_Prompt:_
Please return the lines of the data below, word for word, from the first line through the line containing "Class: Metabolism > Carbohydrate metabolism".

_Input:_
# Glycolysis / Gluconeogenesis - Luteibacter aegosomaticola
KEGG pathway laes00010
Organism: Luteibacter aegosomaticola (Prokaryotes > Bacteria > other Gammaproteobacteria > Luteibacter)
Class: Metabolism > Carbohydrate metabolism

Glycolysis (Embden-Meyerhof pathway), glucose => pyruvate (module M00001, complete in this genome)
1. alpha-D-Glucose => alpha-D-Glucose 6-phosphate. ATP + alpha-D-Glucose <=> ADP + alpha-D-Glucose 6-phosphate (R01786, EC 2.7.1.2). Catalysed by glucokinase: glk (L2Y96_22270), glk (L2Y96_02090), L2Y96_03030, glk (L2Y96_07170).
2. alpha-D-Glucose 6-phosphate <=> D-Fructose 6-phosphate (R13199, EC 5.3.1.9). Catalysed by glucose-6-phosphate isomerase: pgi (L2Y96_14770).
3. D-Fructose 6-phosphate => D-Fructose 1,6-bisphosphate. ATP + D-Fructose 6-phosphate <=> ADP + D-Fructose 1,6-bisphosphate (R00756, EC 2.7.1.11). Catalysed by ATP-dependent phosphofructokinase / diphosphate-dependent phosphofructokinase: L2Y96_19660.
4. D-Fructose 1,6-bisphosphate <=> Glycerone phosphate + D-Glyceraldehyde 3-phosphate (R01068, EC 4.1.2.13). Catalysed by fructose-bisphosphate aldolase, class I: L2Y96_04690; fructose-bisphosphate aldolase, class I: L2Y96_08110.
5. Glycerone phosphate <=> D-Glyceraldehyde 3-phosphate. D-Glyceraldehyde 3-phosphate <=> Glycerone phosphate (R01015, EC 5.3.1.1). Catalysed by triosephosphate isomerase (TIM): tpiA (L2Y96_09000).
6. D-Glyceraldehyde 3-phosphate <=> 3-Phospho-D-glyceroyl phosphate. D-Glyceraldehyde 3-phosphate + Orthophosphate + NAD+ <=> 3-Phospho-D-glyceroyl phosphate + NADH + H+ (R01061, EC 1.2.1.12). Catalysed by glyceraldehyde 3-phosphate dehydrogenase (phosphorylating): gap (L2Y96_04665).
7. 3-Phospho-D-glyceroyl phosphate <=> 3-Phospho-D-glycerate. ATP + 3-Phospho-D-glycerate <=> ADP + 3-Phospho-D-glyceroyl phosphate (R01512, EC 2.7.2.3). Catalysed by phosphoglycerate kinase: L2Y96_04735.
8. 3-Phospho-D-glycerate <=> 2-Phospho-D-glycerate. 2-Phospho-D-glycerate <=> 3-Phospho-D-glycerate (R01518, EC 5.4.2.11). Catalysed by 2,3-bisphosphoglycerate-dependent phosphoglycerate mutase: gpmA (L2Y96_01515); 2,3-bisphosphoglycerate-dependent phosphoglycerate mutase: L2Y96_22100.
9. 2-Phospho-D-glycerate <=> Phosphoenolpyruvate. 2-Phospho-D-glycerate <=> Phosphoenolpyruvate + H2O (R00658, EC 4.2.1.11). Catalysed by enolase 1/2/3: eno (L2Y96_14750).
10. Phosphoenolpyruvate => Pyruvate. ATP + Pyruvate <=> ADP + Phosphoenolpyruvate (R00200, EC 2.7.1.40). Catalysed by pyruvate kinase: pyk (L2Y96_04675).

Gluconeogenesis, oxaloacetate => fructose-6P (module M00003, complete in this genome)
1. Oxaloacetate => Phosphoenolpyruvate. GTP + Oxaloacetate <=> GDP + Phosphoenolpyruvate + CO2 (R00431, EC 4.1.1.32). Catalysed by phosphoenolpyruvate carboxykinase (GTP): L2Y96_05030. Alternatively: ITP + Oxaloacetate <=> IDP + Phosphoenolpyruvate + CO2 (R00726, EC 4.1.1.32). Catalysed by phosphoenolpyruvate carboxykinase (GTP): L2Y96_05030.
2. Phosphoenolpyruvate <=> 2-Phospho-D-glycerate. Reaction R00658 (eno), as in step 9 of module M00001.
3. 2-Phospho-D-glycerate <=> 3-Phospho-D-glycerate. Reaction R01518 (gpmA, L2Y96_22100), as in step 8 of module M00001.
4. 3-Phospho-D-glycerate <=> 3-Phospho-D-glyceroyl phosphate. Reaction R01512 (L2Y96_04735), as in step 7 of module M00001.
5. 3-Phospho-D-glyceroyl phosphate <=> D-Glyceraldehyde 3-phosphate. Reaction R01061 (gap), as in step 6 of module M00001.
6. D-Glyceraldehyde 3-phosphate <=> Glycerone phosphate. Reaction R01015 (tpiA), as in step 5 of module M00001.
7. Glycerone phosphate + D-Glyceraldehyde 3-phosphate <=> D-Fructose 1,6-bisphosphate. Reaction R01068 (L2Y96_04690, L2Y96_08110), as in step 4 of module M00001.
8. D-Fructose 1,6-bisphosphate => D-Fructose 6-phosphate. D-Fructose 1,6-bisphosphate + H2O <=> D-Fructose 6-phosphate + Orthophosphate (R00762, EC 3.1.3.11). Catalysed by fructose-1,6-bisphosphatase I: L2Y96_00485.

Pyruvate oxidation, pyruvate => acetyl-CoA (module M00307, complete in this genome)
1. Pyruvate + Thiamin diphosphate => 2-(alpha-Hydroxyethyl)thiamine diphosphate. Pyruvate + Thiamin diphosphate <=> 2-(alpha-Hydroxyethyl)thiamine diphosphate + CO2 (R00014, EC 1.2.4.1). Catalysed by pyruvate dehydrogenase E1 component: aceE (L2Y96_02530).
2. 2-(alpha-Hydroxyethyl)thiamine diphosphate + Enzyme N6-(lipoyl)lysine <=> [Dihydrolipoyllysine-residue acetyltransferase] S-acetyldihydrolipoyllysine + Thiamin diphosphate (R03270, EC 1.2.4.1). Catalysed by pyruvate dehydrogenase E1 component: aceE.
3. [Dihydrolipoyllysine-residue acetyltransferase] S-acetyldihydrolipoyllysine <=> Acetyl-CoA + Enzyme N6-(dihydrolipoyl)lysine. Acetyl-CoA + Enzyme N6-(dihydrolipoyl)lysine <=> CoA + [Dihydrolipoyllysine-residue acetyltransferase] S-acetyldihydrolipoyllysine (R02569, EC 2.3.1.12). Catalysed by pyruvate dehydrogenase E2 component (dihydrolipoyllysine-residue acetyltransferase): aceF (L2Y96_19420).
  Alternative to steps 1-3: Pyruvate => Acetyl-CoA. Pyruvate + CoA + NAD+ <=> Acetyl-CoA + CO2 + NADH + H+ (R00209, EC 1.2.1.104). Catalysed by pyruvate dehydrogenase E1 component: aceE; dihydrolipoyl dehydrogenase: lpdA (L2Y96_14065), lpdA (L2Y96_19415); pyruvate dehydrogenase E2 component (dihydrolipoyllysine-residue acetyltransferase): aceF.
4. Enzyme N6-(dihydrolipoyl)lysine <=> Enzyme N6-(lipoyl)lysine. Enzyme N6-(dihydrolipoyl)lysine + NAD+ <=> Enzyme N6-(lipoyl)lysine + NADH + H+ (R07618, EC 1.8.1.4). Catalysed by dihydrolipoyl dehydrogenase: lpdA.

Further reactions
  alpha-D-Glucose <=> beta-D-Glucose (R01602, EC 5.1.3.3). Catalysed by aldose 1-epimerase: L2Y96_17690, L2Y96_21465, L2Y96_03775, L2Y96_07750.
  beta-D-Glucose => beta-D-Glucose 6-phosphate. ATP + beta-D-Glucose <=> ADP + beta-D-Glucose 6-phosphate (R01600, EC 2.7.1.2). Catalysed by glucokinase: glk, L2Y96_03030.
  alpha-D-Glucose 6-phosphate <=> beta-D-Glucose 6-phosphate (R02739, EC 5.3.1.9). Catalysed by glucose-6-phosphate isomerase: pgi.
  alpha-D-Glucose 6-phosphate <=> beta-D-Fructose 6-phosphate (R02740, EC 5.3.1.9). Catalysed by glucose-6-phosphate isomerase: pgi.
  D-Fructose 6-phosphate <=> D-Fructose 1,6-bisphosphate. Diphosphate + D-Fructose 6-phosphate <=> Orthophosphate + D-Fructose 1,6-bisphosphate (R00764, EC 2.7.1.90). Catalysed by ATP-dependent phosphofructokinase / diphosphate-dependent phosphofructokinase: L2Y96_19660.
  Pyruvate <=> Phosphoenolpyruvate. ATP + Pyruvate + H2O <=> AMP + Phosphoenolpyruvate + Orthophosphate (R00199, EC 2.7.9.2). Catalysed by pyruvate, water dikinase: ppsA (L2Y96_09205).
  Acetate => Acetyl-CoA. ATP + Acetate + CoA <=> AMP + Diphosphate + Acetyl-CoA (R00235, EC 6.2.1.1). Catalysed by acetyl-CoA synthetase: acs (L2Y96_00070).
  Acetaldehyde <=> Acetate. Acetaldehyde + NAD+ + H2O <=> Acetate + NADH + H+ (R00710, EC 1.2.1.3). Catalysed by aldehyde dehydrogenase (NAD+): L2Y96_15630.
  Ethanol <=> Acetaldehyde. Ethanol + NADP+ <=> Acetaldehyde + NADPH + H+ (R00746, EC 1.1.1.2). Catalysed by alcohol dehydrogenase (NADP+): L2Y96_22835.
  Ethanol <=> Acetaldehyde. Ethanol + NAD+ <=> Acetaldehyde + NADH + H+ (R00754, EC 1.1.1.1). Catalysed by S-(hydroxymethyl)glutathione dehydrogenase / alcohol dehydrogenase: L2Y96_09140.
  D-Glucose 1-phosphate <=> alpha-D-Glucose 6-phosphate (R00959, EC 5.4.2.2). Catalysed by phosphoglucomutase: pgm (L2Y96_10845); phosphomannomutase / phosphoglucomutase: L2Y96_21615, L2Y96_04840.
  Salicin 6-phosphate => beta-D-Glucose 6-phosphate. Salicin 6-phosphate + H2O <=> Salicyl alcohol + beta-D-Glucose 6-phosphate (R05134, EC 3.2.1.86). Catalysed by 6-phospho-beta-glucosidase: L2Y96_11395.
  Arbutin 6-phosphate => beta-D-Glucose 6-phosphate. Arbutin 6-phosphate + H2O <=> Hydroquinone + beta-D-Glucose 6-phosphate (R05133, EC 3.2.1.86). Catalysed by 6-phospho-beta-glucosidase: L2Y96_11395.
  Ethanol => Acetaldehyde. Ethanol + Ubiquinone <=> Acetaldehyde + Ubiquinol (R09479, EC 1.1.5.5). Catalysed by alcohol dehydrogenase (quinone), cytochrome c subunit: L2Y96_10720.

Modules complete in this genome
  Glycolysis, core module involving three-carbon compounds (M00002)
  Gluconeogenesis, oxaloacetate => fructose-6P (M00003)
  Glycolysis (Embden-Meyerhof pathway), glucose => pyruvate (M00001)
  Pyruvate oxidation, pyruvate => acetyl-CoA (M00307)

_Written answer:_
# Glycolysis / Gluconeogenesis - Luteibacter aegosomaticola
KEGG pathway laes00010
Organism: Luteibacter aegosomaticola (Prokaryotes > Bacteria > other Gammaproteobacteria > Luteibacter)
Class: Metabolism > Carbohydrate metabolism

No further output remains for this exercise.